(Collected data)
Organism: Homo sapiens

Regulation collected from pathway and interaction resources:
E2F4 (Transcription factor E2F4) regulates transcription of [this gene product] [HTRIdb; PMID 17531812]

Target: FBXL19-AS1
Identifier: Q494R0
Protein name: Putative uncharacterized protein FBXL19-AS1
Organism: Homo sapiens

Receptors in cell-cell communication lists:
- MOG (Myelin-oligodendrocyte glycoprotein): listed by EMBRACE (via LIANA), LRdb, OmniPath ligrecextra, Ramilowski 2015, iTALK; putative

Ligand: OLAH
Protein name: S-acyl fatty acid synthase thioesterase, medium chain
Pathway figure: Mechanosensation of olfactory sensing neurons shares a common signaling pathway with odorant perception
Paper: Type 3 adenylyl cyclase: a key enzyme mediating the cAMP signaling in neuronal cilia. Liyan Qiu, et al. Int J Physiol Pathophysiol Pharmacol. 2016;8(3):95-108. PMC5078481, Figure 3

Caption: Mechanosensation of olfactory sensing neurons shares a common signaling pathway with odorant perception. Airflow (or odorants) activates olfactory receptors in olfactory cilia, which stimulate Golf and in turn activate AC3 to produce cAMP. cAMP subsequently opens CNG channels, leading to cation influx and activation of olfactory sensing neuron.
cobalt-ethylenediamine tetraacetic acid chelate
Canis lupus familiaris, Comparative Toxicogenomics Database, MeSH C028222

Effects on cell and tissue processes:
- cobalt-ethylenediamine tetraacetic acid chelate results in increased regulation of heart rate, in Heart (PMID 8440794)
- C448A (site-directed mutagenesis, the mutant shows unaltered catalytic activity and sensitivity to malonyl-CoA compared to the wild-type enzyme); Homo sapiens [Liu 2005]
- C504A (site-directed mutagenesis, the mutant shows unaltered catalytic activity and sensitivity to malonyl-CoA compared to the wild-type enzyme); Homo sapiens [Liu 2005]
- C526A (site-directed mutagenesis, the mutant shows unaltered catalytic activity but increased sensitivity to malonyl-CoA compared to the wild-type enzyme); Homo sapiens [Liu 2005]
- C548S (site-directed mutagenesis, the mutant shows unaltered catalytic activity and sensitivity to malonyl-CoA compared to the wild-type enzyme); Homo sapiens [Liu 2005]
- C562A (site-directed mutagenesis, the mutant shows unaltered catalytic activity and sensitivity to malonyl-CoA compared to the wild-type enzyme); Homo sapiens [Liu 2005]
- C586A (site-directed mutagenesis, the mutant shows unaltered catalytic activity but reduced sensitivity to malonyl-CoA compared to the wild-type enzyme); Homo sapiens [Liu 2005]
- C608A (2.2fold increase in IC50 for malonyl-CoA, 2.5fold increase in KM-value for carnitine, 5fold increase in Km-value for palmitoyl-CoA as compared to wild-type enzyme); Rattus norvegicus [Morillas 2003]
- C608A (site-directed mutagenesis, the mutant shows unaltered catalytic activity and sensitivity to malonyl-CoA compared to the wild-type enzyme); Homo sapiens [Liu 2005]
- C659A (site-directed mutagenesis, the mutant shows unaltered catalytic activity but increased sensitivity to malonyl-CoA compared to the wild-type enzyme); Homo sapiens [Liu 2005]
- D17E (pig protein: Glu in this position); Homo sapiens [Relat 2009]
- D454G (site-directed mutagenesis, loss of activity); Rattus norvegicus [Morillas 2001]
- DELTA1-18/V19A/L23A/S24A (143fold increase in IC50 for malonyl-CoA, 1.4fold decrease in KM-value for carnitine, 4fold increase in Km-value for palmitoyl-CoA); Homo sapiens [Zhu 2003]
- DELTA563-772 (mitochondria from Pichia pastoris expressing the deletion mutant have no CPTI activity); Homo sapiens [Dai 2003]
- DELTA659-772 (mitochondria from Pichia pastoris expressing the deletion mutant have no CPTI activity); Homo sapiens [Dai 2003]
- DELTA728-772 (mitochondria from Pichia pastoris expressing the deletion mutant have no CPTI activity); Homo sapiens [Dai 2003]
- DELTA752-772 (mitochondria from Pichia pastoris expressing the deletion mutant have no CPTI activity); Homo sapiens [Dai 2003]
- DELTA762-772 (mitochondria from Pichia pastoris expressing the deletion mutant have no CPTI activity); Homo sapiens [Dai 2003]
- DELTA763-772 (mitochondria from Pichia pastoris expressing the deletion mutant have no CPTI activity); Homo sapiens [Dai 2003]
- DELTA766-772 (activity of the mutant is similar to wild-type enzyme); Homo sapiens [Dai 2003]
- DELTA769-772 (activity of the mutant is similar to wild-type enzyme); Homo sapiens [Dai 2003]
- E17D (human protein: Asp in this position); Sus scrofa [Relat 2009]
- E26K (site-directed mutagenesis, the mutant shows decreased sensitivity to malonyl-CoA compared to the wild-type enzyme); Homo sapiens [Lopez-Vinas 2007]
- E26K/K561E (site-directed mutagenesis, the double mutant shows the same sensitivity to malonyl-CoA compared to the wild-type enzyme); Homo sapiens [Lopez-Vinas 2007]
- E3A (57fold increase in IC50 for malonyl-CoA, 1.5fold decrease in KM-value for carnitine, 1.2fold increase in Km-value for palmitoyl-CoA); Homo sapiens [Zhu 2003]
- E3A (used as reference mutation, similar activity as the wild-type enzyme, shows high resistance against malonyl-CoA); Homo sapiens [Yamazaki 2008]
- E3A/H5A/V19A/L23A/S24A (97fold increase in IC50 for malonyl-CoA, 1.4fold decrease in KM-value for carnitine, 11fold decrease in Km-value for palmitoyl-CoA); Homo sapiens [Zhu 2003]
- E3A/V19A/L23A/S24A (143fold increase in IC50 for malonyl-CoA, 1.3fold decrease in KM-value for carnitine, 8.7fold decrease in Km-value for palmitoyl-CoA); Homo sapiens [Zhu 2003]
- E531K (naturally occuring mutation); Homo sapiens [Yamazaki 2008]
- E590A (IC50 for malonyl CoA is 16fold lower than the wild-type value, partial decrease in catalytic activity,1.5fold increase in Km-value for carnitine, 2.9fold decrease in KM-value doe palmitoyl-CoA); Rattus norvegicus [Napal 2003]
- E590D (inactive mutant enzyme); Rattus norvegicus [Napal 2003]
- E590K (IC50 for malonyl CoA is 13.5fold lower than the wild-type value, partial decrease in catalytic activity); Rattus norvegicus [Napal 2003]
- E590Q (IC50 for malonyl CoA is 8.7fold lower than the wild-type value, partial decrease in catalytic activity, 1.3fold increase in Km-value for carnitine, 2fold decrease in KM-value doe palmitoyl-CoA); Rattus norvegicus [Napal 2003]
- F352C (naturally occuring mutation); Homo sapiens [Yao 2008, Greenberg 2009]
- F352C/V368I (double mutant with naturally occuring mutations); Homo sapiens [Yao 2008]
- F352C/V368I (the mutant shows thermal instability, reduced residual enzyme activities and a short half-life compared to the wild type enzyme); Homo sapiens [Yao 2015]
- F352C/V368I/V605L (triple mutant with naturally occuring mutations); Homo sapiens [Yao 2008]
- H473A (site-directed mutagenesis, active site mutant, no remaining activity); Rattus norvegicus [Morillas 2001]
- H5A (2.1fold increase in IC50 for malonyl-CoA, 1.1fold increase in KM-value for carnitine, 1.7fold decrease in Km-value for palmitoyl-CoA); Homo sapiens [Zhu 2003]
- I66V (naturally occuring mutation); Homo sapiens [Yamazaki 2008]
- I66V/E531K (naturally occuring mutation, activity is not markedly different from wild-type enzyme, sensitivity toward malonyl-CoA is not markedly different from the sensitivity of wild-type enzyme); Homo sapiens [Yamazaki 2008]
- I66V/S427C (naturally occuring mutation, activity is not markedly different from wild-type enzyme, sensitivity toward malonyl-CoA is not markedly different from the sensitivity of wild-type enzyme); Homo sapiens [Yamazaki 2008]
- K561E (site-directed mutagenesis, the mutant shows decreased sensitivity to malonyl-CoA compared to the wild-type enzyme); Homo sapiens [Lopez-Vinas 2007]
- L264A (60.4% of the wild-type activity); Homo sapiens [Dai 2003]
- L484P (site-directed mutagenesis, loss of activity); Rattus norvegicus [Morillas 2001]
- L764R (16.3% of the wild-type activity); Homo sapiens [Dai 2003]
- L764R (used as reference mutation, negligible activity); Homo sapiens [Yamazaki 2008]
- L764V (as active as the wild-type enzyme); Homo sapiens [Dai 2003]
- M593A (12.6fold increase in IC50 for malonyl-CoA, 2.3fold increase in KM-value for carnitine, 1.2fold increase in Km-value for palmitoyl-CoA as compared to wild-type enzyme); Rattus norvegicus [Morillas 2003]
- M593E (18fold increase in IC50 for malonyl-CoA, 1.2fold increase in KM-value for carnitine, 1.3fold decrease in Km-value for palmitoyl-CoA as compared to wild-type enzyme); Rattus norvegicus [Morillas 2003]
- M593S (26fold increase in IC50 for malonyl-CoA, KM-value for carnitine is nearly identical to wild-type value, 1.5fold increase in Km-value for palmitoyl-CoA as compared to wild-type enzyme); Rattus norvegicus [Morillas 2003]
- M593S (malonyl-CoA-insensitive mutant); Rattus norvegicus [Akkaoui 2009]
- M593S (site-directed mutagenesis, the mutant is insensitive to malonyl-CoA); Homo sapiens [Lopez-Vinas 2007]
- M647V (naturally occuring mutation); Homo sapiens [Yao 2008]
- N464D (1.4fold decrease in IC50 for malonyl-CoA, 1.8fold increase in KM-value for carnitine, 1.2fold decrease in Km-value for palmitoyl-CoA as compared to wild-type enzyme); Rattus norvegicus [Morillas 2003]
- P479L (naturally occuring mutation, reduced enzyme activity); Homo sapiens [Greenberg 2009]
- P479L (site-directed mutagenesis, loss of activity); Rattus norvegicus [Morillas 2001]
- P504L (naturally occuring mutation); Homo sapiens [Yao 2008]
- P504L/V605L (double mutant with naturally occuring mutations); Homo sapiens [Yao 2008]
- R243T (site-directed mutagenesis, the mutant shows highly decreased sensitivity to malonyl-CoA compared to the wild-type enzyme); Homo sapiens [Lopez-Vinas 2007]
- R243T/A478G (site-directed mutagenesis, the mutant shows highly decreased sensitivity to malonyl-CoA compared to the wild-type enzyme); Homo sapiens [Lopez-Vinas 2007]
- R451A (site-directed mutagenesis, loss of activity); Rattus norvegicus [Morillas 2001]
- S113L (mutant displays an abnormal thermal destabilization at 40°C and 45°C consistent with an increased flexibility at 40°C. Preincubation with L-carnitine and acyl-L-carnitines containing more than 10 carbons in the acyl side-chain stabilizes the mutant); Homo sapiens [Motlagh 2016]
- S113L (natural missense mutation of CPT II, enzyme deficiency leads to myopathic syndroms, metabolic characterization, e.g. insulin resistance, increased content of muscle lipidsreduced lipolysis); Homo sapiens [Haap 2002]
- S427C (naturally occuring mutation, activity is not markedly different from wild-type enzyme, sensitivity toward malonyl-CoA is not markedly different from the sensitivity of wild-type enzyme); Homo sapiens [Yamazaki 2008]
- T314S (1.2fold increase in IC50 for malonyl-CoA, 1.4fold increase in KM-value for carnitine, 2.9fold decrease in Km-value for palmitoyl-CoA as compared to wild-type enzyme); Rattus norvegicus [Morillas 2003]
- V368I (naturally occuring mutation); Homo sapiens [Yao 2008]
- V368I (the mutant shows thermal instability, reduced residual enzyme activities and a short half-life compared to the wild type enzyme); Homo sapiens [Yao 2015]
- V605L (naturally occuring mutation); Homo sapiens [Yao 2008]
- W391A (mutation alters secondary structure, leading to decreased binding affinity for long chain fatty acid-CoA, and almost completely abolishes enzymic activity); Rattus norvegicus [Hostetler 2011]
- W391A (site-directed mutagenesis, loss of activity); Rattus norvegicus [Morillas 2001]
- W452A (mutation alters secondary structure, leading to decreased binding affinity for long chain fatty acid-CoA, and almost completely abolishes enzymic activity); Rattus norvegicus [Hostetler 2011]
- W452A (site-directed mutagenesis, loss of activity); Rattus norvegicus [Morillas 2001]

References:
[Morillas 2001] Morillas, M.; Gomez-Puertas, P.; Roca, R.; Serra, D.; Asins, G.; Valencia, A.; Hegardt, F.G. Structural model of the catalytic core of carnitine palmitoyltransferase I and carnitine octanoyltransferase (COT). Mutation of CPT 1 histidine 473 and alanine 381 and COT alanine 238 impairs the catalytic activity (2001), J. Biol. Chem., 276, 45001-45008.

◆ **Problem to work on**
Set down exactly the lines beginning at the one that holds "- W452A (site-directed" and ending with the last line of the data.

◆ **Task response**
- W452A (site-directed mutagenesis, loss of activity); Rattus norvegicus [Morillas 2001]

References:
[Morillas 2001] Morillas, M.; Gomez-Puertas, P.; Roca, R.; Serra, D.; Asins, G.; Valencia, A.; Hegardt, F.G. Structural model of the catalytic core of carnitine palmitoyltransferase I and carnitine octanoyltransferase (COT). Mutation of CPT 1 histidine 473 and alanine 381 and COT alanine 238 impairs the catalytic activity (2001), J. Biol. Chem., 276, 45001-45008.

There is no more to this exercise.